Primary Aldosteronism Presenting with Hypertension Five Days after Delivery: A Case Report and Literature Review.

A 35-year-old Japanese woman with no history of hypertension developed hypertension 5 days after normal delivery. Endocrinological and radiological examinations indicated primary aldosteronism (PA) and a 1.4-cm left adrenal tumor. The patient underwent laparoscopic adrenalectomy, and a diagnosis of aldosterone-producing adenoma was confirmed immunohistochemically. Her plasma aldosterone concentration and blood pressure normalized. Cases of PA presenting with hypertension in the postpartum period have been reported. This case suggests that PA should be considered in women with postpartum hypertension, especially in those with blood pressure that suddenly increases shortly after delivery, even if they were normotensive before and throughout pregnancy.

Introduction

Primary aldosteronism (PA) is an endocrine disorder characterized by autonomous hypersecretion of the mineralocorticoid aldosterone from adrenocortical lesions (1,2). Major causes of PA are bilateral adrenal hyperplasia and unilateral aldosterone-producing adenoma (APA). Clinical manifestations of PA include sodium and fluid retention and hypertension, with or without hypokalemia, associated with increased cardiovascular morbidity and mortality.

PA is one of the most common causes of secondary hypertension and can develop at any age in both sexes. Cases of pregnant women suffering from PA have been reported (3-7); many developed PA with hypertension before pregnancy, and others developed hypertension during pregnancy. In addition, several cases of PA that presented with postpartum hypertension have been reported (8-12).

We herein report an unusual case of a woman who developed hypertension five days after delivery and was diagnosed with PA. In addition, we review previously reported cases of women without a history of hypertension who developed hypertension during the postpartum period and were diagnosed with PA.

Case Report

A 35-year-old Japanese woman, gravida 2, para 2, presented with a 7-month duration of hypertension that developed five days after normal delivery. The patient had a family history of essential hypertension in her father. The patient's medical history was unremarkable. She had no history of obesity or hypertension. The patient had never smoked cigarettes and did not drink alcohol. She was normotensive and normokalemic during and after her first pregnancy in 2010 (at 29 years old). She became pregnant for the second time in July 2015. Her blood pressure (BP) measured at the regular pregnancy checkup was normal (approximately 124/70 mmHg). Blood tests showed normal serum levels of sodium, potassium, and chloride. At 35 years old, the patient had a full-term spontaneous vaginal delivery (39 weeks and 2 days of gestation) at the Department of Obstetrics and Gynecology of Uonuma Kikan Hospital in May 2016 and gave birth to a 3,186 g healthy girl with 1- and 5-min Apgar scores of 8 and 9, respectively. The patient experienced no labor or delivery complications, such as placental abnormality or excessive bleeding.
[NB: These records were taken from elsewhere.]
Pantothenate/CoA biosynthesis in Pseudobdellovibrio exovorus JSS

Genome GCF_000348725.1 (Bdellovibrionota); 6 of 13 orthologous groups present.

- PanB, Ketopantoate hydroxymethyltransferase (COG0413; EC 2.1.2.11): A11Q_RS11380 (WP_015470967.1, 265 aa)
- PanD, Aspartate 1-decarboxylase (COG0853; EC 4.1.1.11): A11Q_RS11400 (WP_015470971.1, 121 aa)
- PanC, Pantothenate synthetase (pantoate--beta-alanine ligase, AMP-forming) (COG0414; EC 6.3.2.1): A11Q_RS11385 (WP_015470968.1, 255 aa)
- CoaBC, Phosphopantothenoylcysteine synthetase (COG0452; EC 4.1.1.36;EC 6.3.2.5): A11Q_RS11390 (WP_015470969.1, 419 aa)
- CoaD, Phosphopantetheine adenylyltransferase (COG0669; EC 2.7.7.3): A11Q_RS10455 (WP_015470781.1, 160 aa)
- CoaE, Dephospho-CoA kinase (COG0237; EC 2.7.1.24): A11Q_RS10065 (WP_015470703.1, 199 aa)
Not found in this genome: PanE (COG1893), GadA (COG0076), aPPS (COG1701), CoaA (COG1072), PanK (COG5146), PoK (COG1829), CAB4 (COG1019)
MapMan bin: Chromatin organisation > DNA methylation > RNA-directed DNA methylation (RdDM) pathway > downstream SUVH-DNAJ methylation reader complex > methylated DNA binding component SUVH1/3
Species: Lactuca sativa
Database: MapMan bin assignment (PLAZA 5.0)
Identifier: 12.5.1.16.1
Parent terms: is a Chromatin organisation > DNA methylation > RNA-directed DNA methylation (RdDM) pathway > downstream SUVH-DNAJ methylation reader complex

Genes assigned to this bin (3):
- Lsat_1_v5_gn_5_154240
- Lsat_1_v5_gn_9_30061
- Lsat_1_v5_gn_9_30101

The patient's postpartum course was uneventful until 5 days after delivery, when her BP levels suddenly rose to 155/85 mmHg (Fig. 1). Because the patient had no symptoms of high BP such as headache or nausea, she was instructed to measure her BP at home every day and was discharged the same day.

Figure 1.

Serial changes in the blood pressure and pulse rate during the peripartum period (May 2016). During hospitalization (days 1 through 8), the systolic blood pressure (SBP), diastolic blood pressure (DBP), and pulse rate (PR) were measured in the morning with the patient in the supine position by nursing staff using an upper-arm-cuff device with the cuff-oscillometric method (ES-H55; Terumo, Tokyo, Japan). After discharge, the SBP and DBP were self-measured at home in the morning in a seated position using an upper-arm-cuff device with the cuff-oscillometric method (HEM-7121; Omron, Kyoto, Japan).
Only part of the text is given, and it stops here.